Another 13 isolated genes were found only in the two virulent human-infecting parasites.

“Some of these genes are specifically active in the developmental stages of the parasite within the mosquito,” says Chen. “This suggests these genes could play an important role in the mosquito’s transmission of malaria to humans.”

“Gene loss and gain in a species often dictate their comparative strengths and weaknesses,” says Chen. “That leads us to believe that the genes unique only to the human-infecting parasites, which happen to be the most deadly, are linked to disease development, transmission and virulence in humans.”

The Public Library of Science (PLoS) Computational Biology journal, a high-impact, non-profit open-access scientific publishing project, has just published their findings.

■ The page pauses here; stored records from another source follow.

Organism: Homo sapiens
Source: Harmonizome dataset LINCS L1000 CMAP Signatures of Differentially Expressed Genes for Small Molecules
Set type: small molecule perturbation
Association: gene-small molecule associations by differential expression of gene following small molecule perturbation
Measurement: gene expression by L1000 assay

Increased expression (56):
1060P11.3, ARHGEF2, ASNS, ASS1, ATF3, BLNK, BST2, C5AR1, CBS, CD55, CD74, CLEC11A, CRISPLD2, CSTA, CYBA, CYP1B1, DEPTOR, EPRS1, GABRP, GARS1, HMOX1, IFITM1, IGHM, IGL, IGLL3P,
JCHAIN, LCN2, LUM, LYN, MMP7, MTHFD2, MX1, NQO1, OPHN1, PCCB, PCK2, PHGDH, PLAC8, POU2AF1, PSAT1, PYCR1, RUNX1, SERPINB1, SIK1, SLC5A6, SLC7A1, SLC7A11, SPINK1, STAT1, STC2,
TARS1, TCN1, TXNRD1, VAMP8, WARS1, XPOT

Decreased expression (45):
ALDOC, AQP1, ASPH, BNIP3, CA12, COL2A1, CXCL12, DPYSL3, EMP3, ENO1, F2R, FABP7, FGFR3, FSTL1, GARRE1, GGH, GJA1, GNG11, GPX3, HOPX, HSD17B11, IGF1R, ISOC1, LTBP1, MYBL1,
NFIB, NPRL2, PDGFC, PDLIM5, PEG10, PGK1, PLOD2, SMARCA1, SPARC, SPARCL1, SPRED2, TFPI2, TKTL1, TMEM176A, TSPAN5, TUBB6, VCAM1, VIM, VWF, WWTR1

Set: BRD-K87904882_chelerythrine chloride_A375_24_h_1.11_um
U2SURP SRSF6 SETD2 NUPR2 TRMT6 GOLGA8K SMARCA5 RTRAF EPC2 PRORP RPS7 ODAD1 HCRTR1 CNOT2 CDK2 USP39 MST1 ARFRP1 PDZK1IP1 C19orf53 NUP54 TIMM17A TEX10 RNASEH2A ARHGEF7
TWNK GTF3C5 COG4 EMC1 MRPL15 ATP6V1C1 CCNC H2BC3 NOC2L DCAF15 MED21 CBX1 RBM4 ATL2 NFRKB CIT MRPS24 KRTAP9-4 COX5B DNLZ NOL8 TOR2A NOPCHAP1 SIN3A NUMA1
LSP1 MRPL18 SPDYE1 ERBB3 COX15 MRPL55 CCT6A GYS1 WDR33 AATF SREBF1 TFAM LAMTOR4 PPP4R2 SPCS3 TFB2M COG2 HMGA1 EGLN2 H2AC20 TPR THAP12 PDPK1 NAA35 ATP5F1C
RFK MIOS BHMT2 SRCAP MRPL34 MED28 BCS1L NUCB1 ZNF284 MRPL49 CEP85 YAE1 ACACA ZNF816-ZNF321P TP53BP1 MRPL12 KLHL11 GRAMD1A PF4 POLG2 DIMT1 SDHC CTC1 UBE2D3 BRAT1
KRTAP5-3 GPR17 MRPS10 GARIN5A ATP6V1H BTF3L4 ANKRD17 AKIRIN2 OGDH MCL1 DMRTA2 DDX19A ZNF511 CLPS CCDC144NL ZNF253 CDK6 SCAF1 TKT CWC27 PPA2 PPY RNF20 HAPSTR1 EIF4E2
COX5A DSCR4 STRN ADAR TMEM165 ARGLU1 SLC7A8 UBA5 CHLSN GSTT2B PPME1 DNTTIP2 OR7D4 CWC25 POU5F1B STT3B QRSL1 SRP19 ISG20L2 HMGCR MED7 NDUFS5 USP10 LEMD2 METAP1
CHGA EIF3J GIGYF2 RAD51B MOG ATP6V0D1 GPHRA DAP3 SRRT SPATA31G1 CHRNG HAPLN2 BRCA1 MRPL41 MRPL35 SLC9B1 GTF2H3 TUBA1A VPS33A C1D IFT70A SDHA IYD GRHL2 MED10
PPAN-P2RY11 TSFM MRPS26 ZNF442 TMEM82 CR1L PCYT1A MRPL14 ANKS6 TSEN34 RPL13A PSMD9 ACTG1 BTAF1 CAPRIN1 NBPF3 KLF5 H2AC4 KATNB1 RBM33 NUDT4 KLHDC8A CCT7 RANBP2 VPS72
ZNF676 ADAT3 NCKAP1 H2BC17 LRRC37B TUBGCP5 TRIM37 UBE2S TMEM184A HECTD1 RPL36AL GOLGA6L1 RARRES2 LIN9 GLMN ABT1 SLX9 ZNF506 ERCC4 AASDHPPT MTG2 GCN1 SYT1 HMGB1 SEC61B
ZNF692 RNF14 ZNF317 ZW10 RAC3 RREB1 NBEAL1 EIF2S2 STT3A TUBA3D RPRD2 HSP90B1 DPY19L2 ACHE RUMY2 PIP5K1A COX17 BRCA2 TMX2 H2AC6 ZNG1C RSRC2 DMKN OR5K2 TUBB4B
BRD2 SHOC2 PRKRIP1 PTP4A2 ZNF24 EXOC5 DDN ZNF254 KDM2A NUP35 RFC4 RFFL BAZ1B GTF2F2 CTAGE9 TAF6L UQCRC2 PRSS50 MRPL28 DPPA3 PARN KRTCAP2 CSDE1 UAP1 THOC3
PDCD5 PABIR1 MS4A8 OR2T4 KRTAP4-2 DDA1 TRIR GABPB1 TP73 MRPS18B MED29 RINT1 GTF2H2 CFLAR PTK2 UBC TIMM23 USF2 ZFC3H1 MRPL32 COQ4 OR4S1 EDAR KRTAP10-9 FAAP20
FBLIM1 NELFE SLC1A5 STON1-GTF2A1L UQCRFS1 KCNC3 PPP1CC RPSA CARM1 PCDH1 NAF1 RRP36 STXBP3 CDRT15P3 POM121L12 COMMD3 FAF2 RPL30 MRPS18A OR51I2 UBXN4 NPM1 OR10C1 TBC1D28 OR7A10
PEF1 LMAN2 TAF3 HS6ST1 ARRB1 NOS1AP LAIR1 UGP2 DERL2 EXOC1 WSCD2 BTBD9 ARID3A YME1L1 LST1 CDK12 PFDN4 PRRC2A MED1 TBP PSTPIP1 NUDCD3 UPF3A OR1J4 TADA2B
MRPS2 MEN1 ZNF382 BNIP1 PRAMEF5 LURAP1 ORC4 TRIP6 TEAD4 LCN10 MRPS16 EXOC7 TAF4 SPRR2G SAP130 PTPA OR51E1 MRPS35 OR8K1 TAF12 C1QTNF4 KRTAP5-10 PCNX3 RPL41 SMARCE1
PSD4 GANAB DLG1 MRPS7 GJD4 NPB PGM3 EDC4 FLII MRPL2 E2F6 RRAGA CA5A UFL1 MRPS18C PPP2R5E CHMP1A MRPL40 BHLHA15 PPIA GGNBP2 CPAMD8 DHX35 CTU1 LURAP1L
EXOC2 SLC39A5 NDUFAF8 SUMO2 DIDO1 SMUG1 RBX1 LIG1 ZFP1 RSU1 OR2T5 ATP5F1B ZDHHC17 DCAF4 MRPL20 SULT2B1 DDX19B PRPF18 NSMCE4A RNF123 RABIF ZNF217 INTS14 PC CXCL14
DNAJB6 E4F1 CPNE7 OSBP C8orf33 SPTSSA PPIH KRTAP5-6 PDCD7 SSBP1 DUXA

Using gene analysis programs

As part of his doctoral thesis, Frech used OrthoCluster and genBlastG, two bioinformatics analysis software programs created at SFU, to compare the genomes of the six malaria parasites he was studying with Chen.

“The most unique strength of our research is the building of a high resolution platform for comparative genomics analysis — a genomics sifter,” says Chen. “It allows us to identify with confidence differences between the genomes of harmful and benign malarial parasites.

 “Until now, researchers didn’t have the level of resolution needed to look at genomes of related species. If it turns out the genes we’ve isolated govern malaria transmission to and between humans, they’ll be useful in many ways. For example, they could become drug targets to prevent parasites from switching from one host to another — for example from monkeys to humans — in the future.”

Chen’s former master student Matthew Nesbitt and his former doctoral student Ismael Vergarain collaborated with SFU computing science professor Jian Pei’s group to develop OrthoCluster, which can compare genomes.

Jeffrey Chu, another former doctoral student of Chen’s, worked with SFU computing science professor Ke Wang’s group to develop genBlastG, which can distinguish truly unique genes from incorrectly annotated ones.